The rapid accumulation of neutrophils to the lung in response to a proinflammatory stimulus is one of the first recognizable events in the pathogenesis of many pulmonary diseases. The process by which neutrophils cross the pulmonary vasculature, migrate through the lung interstitium, and ultimately accumulate in the airways requires complex interactions between circulating leukocytes and the cells of the lung (1). Although many aspects of neutrophil accumulation are poorly understood, a number of discrete events have been identified. In health, a significant proportion of the circulating neutrophils are passing through the lung capillary bed at any point in time, contributing to the marginating pool (2). In the setting of lung injury, effective migration and accumulation of neutrophils into the airspaces requires coordinated responses including up-regulation of adhesion molecules, cytoskeletal rearrangement, increases in cell size and stiffness, and chemotaxis (2, 3, 4). To a large extent, cytokines and other soluble proinflammatory stimuli orchestrate the responses of the leukocytes. Synthesis of cytokines by the neutrophil itself may serve to amplify and perpetuate the recruitment of leukocytes to the airspaces in certain disease states (5). Monocyte and macrophage accumulation in the lung typically occurs following an initial recruitment of neutrophils. In some animal models of acute inflammation, accumulation of monocytes in the lung was found to be neutrophil dependent (6).

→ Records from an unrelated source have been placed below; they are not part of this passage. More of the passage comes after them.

Organism: Brucella canis (strain ATCC 23365 / NCTC 10854 / RM-666)

Member: Cobyric acid synthase, gene cobQ (BCAN_A1335), UniProt A9M5X3
  Function: Catalyzes amidations at positions B, D, E, and G on adenosylcobyrinic A,C-diamide. NH(2) groups are provided by glutamine, and one molecule of ATP is hydrogenolyzed for each amidation.
  Evidence for the pathway: by sequence model

Sub-pathway: cob(II)yrinate a,c-diamide from sirohydrochlorin (anaerobic route)
Step 6 of 10: Cobalt-precorrin-5B C(1)-methyltransferase, gene cbiD (BCAN_A1321), UniProt A9M5W0, EC 2.1.1.195
  Co-precorrin-5B + S-adenosyl-L-methionine = Co-precorrin-6A + S-adenosyl-L-homocysteine [RHEA:26285]
  Function: Catalyzes the methylation of C-1 in cobalt-precorrin-5B to form cobalt-precorrin-6A.
  Evidence for the pathway: by sequence model

Sub-pathway: adenosylcobalamin from cob(II)yrinate a,c-diamide
Step 7 of 7: Adenosylcobinamide-GDP ribazoletransferase, gene cobS (BCAN_A0880), UniProt A9MAN9, EC 2.7.8.26
  alpha-ribazole + adenosylcob(III)inamide-GDP = adenosylcob(III)alamin + GMP + H(+) [RHEA:16049]
  alpha-ribazole 5'-phosphate + adenosylcob(III)inamide-GDP = adenosylcob(III)alamin 5'-phosphate + GMP + H(+) [RHEA:23560]
  Cofactors: Mg(2+)
  Location: Cell inner membrane; Multi-pass membrane protein
  Function: Joins adenosylcobinamide-GDP and alpha-ribazole to generate adenosylcobalamin (Ado-cobalamin). Also synthesizes adenosylcobalamin 5'-phosphate from adenosylcobinamide-GDP and alpha-ribazole 5'-phosphate.
  Evidence for the pathway: by sequence model

Pathway: adenosylcobalamin biosynthesis (cofactor biosynthesis) in Brucella canis (strain ATCC 23365 / NCTC 10854 / RM-666).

Of particular interest is the ability of LPS to induce lung inflammation, as local or systemic endotoxin release is an important feature of many diseases, including focal pneumonias, cystic fibrosis, and the acute respiratory distress syndrome. LPS is not an effective chemoattractant for neutrophils, but can trigger an inflammatory cascade via the synthesis of cytokines and other proinflammatory mediators by resident alveolar macrophages (AM),3 local mast cells, fibroblasts, epithelia, and endothelial cells. The release of TNF-{alpha} and neutrophil-directed chemokines such as IL-8 are essential to early LPS-mediated neutrophil recruitment.

The combined effects of TNF-{alpha} and IL-8 on neutrophil recruitment are complex and incompletely understood. Known roles of TNF-{alpha} include activation of endothelial cells to express adherence proteins, induction of an array of secondary inflammatory mediators, and "priming" of neutrophils for enhanced phagocytic and bactericidal activity (7). Through studies with specific Abs and genetically modified mice, the requirement for TNF-{alpha} in the pathogenesis of LPS-induced shock and tissue injury has been confirmed. However, these techniques do not allow for selective reduction of the release of TNF-{alpha} by a cell type, nor modulation of the ability of neutrophils to respond to TNF-{alpha}. As a single agent, TNF-{alpha} also does not induce chemotaxis of neutrophils. However, the ELR(+)CXC chemokine IL-8 is one of the most specific neutrophil chemoattractants yet described (8, 9, 10). IL-8 has not been identified in mice, but macrophage inflammatory protein-2 (MIP-2) and KC share the same ELR(+)CXC structure and act as functional homologue of human IL-8 (11, 12).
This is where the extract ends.